What Changed in Deno 2
Deno 2 (released October 2024) made Node.js compatibility a first-class feature:
| Feature | Deno 1 | Deno 2 |
|---|---|---|
| npm packages | Partial | Full native support |
node_modules/ | Not created | Created automatically |
package.json | Ignored | Fully supported |
require() | No | Yes |
| Node built-ins | Partial | Full (node:fs, node:path, etc.) |
| JSR | No | Yes |
Installation
# macOS / Linux
curl -fsSL https://deno.land/install.sh | sh
# Windows
irm https://deno.land/install.ps1 | iex
# Homebrew
brew install deno
# Check version
deno --version
1. Running Code
# Run a local file
deno run server.ts
# Run with permissions
deno run --allow-net --allow-read --allow-env server.ts
# Run a URL directly
deno run https://deno.land/std/examples/welcome.ts
# Run npm package
deno run npm:cowsay "Hello Deno"
# Watch mode (re-run on changes)
deno run --watch server.ts
Permission flags
--allow-net # all network access
--allow-net=api.com # only api.com
--allow-read # all filesystem reads
--allow-read=./data # only ./data directory
--allow-write # all filesystem writes
--allow-env # all env vars
--allow-env=API_KEY # only API_KEY
--allow-run # spawn subprocesses
--allow-all # all permissions (like Node.js — use carefully)
-A # shorthand for --allow-all
2. TypeScript — Zero Config
Deno runs TypeScript natively without compilation:
// server.ts — just run it, no tsconfig needed
interface User {
id: number
name: string
email: string
}
async function fetchUser(id: number): Promise<User> {
const res = await fetch(`https://jsonplaceholder.typicode.com/users/${id}`)
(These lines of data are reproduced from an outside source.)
GSVIVG01021304001, GSVIVG01007863001, GSVIVG01029392001, GSVIVG01011990001, GSVIVG01018728001, GSVIVG01033398001, GSVIVG01011423001, GSVIVG01013741001, GSVIVG01030365001, GSVIVG01025801001, GSVIVG01014604001, GSVIVG01014647001, GSVIVG01024224001, GSVIVG01024458001, GSVIVG01031787001, GSVIVG01019757001, GSVIVG01027658001, GSVIVG01017396001, GSVIVG01019456001, GSVIVG01023660001, GSVIVG01018187001, GSVIVG01013477001, GSVIVG01022182001, GSVIVG01035646001, GSVIVG01037084001,
GSVIVG01005816001, GSVIVG01012820001, GSVIVG01019908001, GSVIVG01020996001, GSVIVG01038131001, GSVIVG01016118001, GSVIVG01009954001, GSVIVG01020308001, GSVIVG01007963001, GSVIVG01009288001, GSVIVG01005205001, GSVIVG01001142001, GSVIVG01014446001, GSVIVG01030804001, GSVIVG01027075001, GSVIVG01032399001, GSVIVG01016161001, GSVIVG01029397001, GSVIVG01019680001, GSVIVG01014584001, GSVIVG01030079001, GSVIVG01021071001, GSVIVG01019589001, GSVIVG01026865001, GSVIVG01032699001,
GSVIVG01016816001, GSVIVG01021651001, GSVIVG01005597001, GSVIVG01016498001, GSVIVG01020190001, GSVIVG01001495001, GSVIVG01003576001, GSVIVG01001352001, GSVIVG01031265001, GSVIVG01003499001, GSVIVG01018977001, GSVIVG01006375001, GSVIVG01031905001, GSVIVG01014648001, GSVIVG01011101001, GSVIVG01031583001, GSVIVG01020365001, GSVIVG01000461001, GSVIVG01010047001, GSVIVG01009092001, GSVIVG01026877001, GSVIVG01002987001, GSVIVG01017731001, GSVIVG01034319001, GSVIVG01020459001,
GSVIVG01000913001, GSVIVG01027998001, GSVIVG01028145001, GSVIVG01005237001, GSVIVG01031632001, GSVIVG01015175001, GSVIVG01006086001, GSVIVG01038674001, GSVIVG01034308001, GSVIVG01003880001, GSVIVG01037667001, GSVIVG01020614001, GSVIVG01031108001, GSVIVG01010118001, GSVIVG01006305001, GSVIVG01034428001, GSVIVG01037259001, GSVIVG01015171001, GSVIVG01009722001, GSVIVG01031731001, GSVIVG01032057001, GSVIVG01009057001, GSVIVG01032484001, GSVIVG01027681001, GSVIVG01000832001,
GSVIVG01034264001, GSVIVG01010744001, GSVIVG01007840001, GSVIVG01035790001, GSVIVG01037479001, GSVIVG01001813001, GSVIVG01038580001, GSVIVG01016736001, GSVIVG01029992001, GSVIVG01002932001, GSVIVG01006088001, GSVIVG01017058001, GSVIVG01027425001, GSVIVG01036046001, GSVIVG01015113001, GSVIVG01031582001, GSVIVG01025230001, GSVIVG01008343001, GSVIVG01028895001, GSVIVG01013365001, GSVIVG01038080001, GSVIVG01009961001, GSVIVG01015063001, GSVIVG01016738001, GSVIVG01010109001,
GSVIVG01037885001, GSVIVG01026156001, GSVIVG01027162001, GSVIVG01017663001, GSVIVG01031678001, GSVIVG01008680001, GSVIVG01022309001, GSVIVG01037954001, GSVIVG01019259001, GSVIVG01011424001, GSVIVG01035834001, GSVIVG01024024001, GSVIVG01022496001, GSVIVG01036635001, GSVIVG01031256001, GSVIVG01017636001, GSVIVG01020409001, GSVIVG01003170001, GSVIVG01017135001, GSVIVG01011450001, GSVIVG01034912001, GSVIVG01014186001, GSVIVG01000458001, GSVIVG01031236001, GSVIVG01008862001,
GSVIVG01015906001, GSVIVG01032613001, GSVIVG01003814001, GSVIVG01031279001, GSVIVG01026508001, GSVIVG01031881001, GSVIVG01017117001, GSVIVG01002631001, GSVIVG01017849001, GSVIVG01001305001, GSVIVG01037446001, GSVIVG01021527001, GSVIVG01038619001, GSVIVG01019719001, GSVIVG01014443001, GSVIVG01034956001, GSVIVG01024105001, GSVIVG01031521001, GSVIVG01035717001, GSVIVG01026873001, GSVIVG01026106001, GSVIVG01035652001, GSVIVG01009607001, GSVIVG01037949001, GSVIVG01030133001,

if (!res.ok) throw new Error(`HTTP ${res.status}`)
return res.json()
}
const user = await fetchUser(1)
console.log(`Hello, ${user.name}!`)
deno run --allow-net server.ts
3. npm Compatibility
// Use npm packages with npm: prefix
import express from 'npm:express@4'
import { z } from 'npm:zod'
import axios from 'npm:axios'
const app = express()
app.get('/', (req, res) => {
res.json({ message: 'Express on Deno!' })
})
app.listen(3000)
deno run --allow-net server.ts
# Creates node_modules/ automatically — no npm install needed
Using package.json (Node.js project)
// package.json — Deno 2 respects this
{
"dependencies": {
"express": "^4.18.0",
"zod": "^3.22.0"
}
}
# Install (like npm install but with Deno)
deno install
# Run
deno run --allow-net server.ts
4. JSR — JavaScript Registry
JSR is a TypeScript-first registry that works across runtimes:
// Import from JSR (TypeScript-native packages)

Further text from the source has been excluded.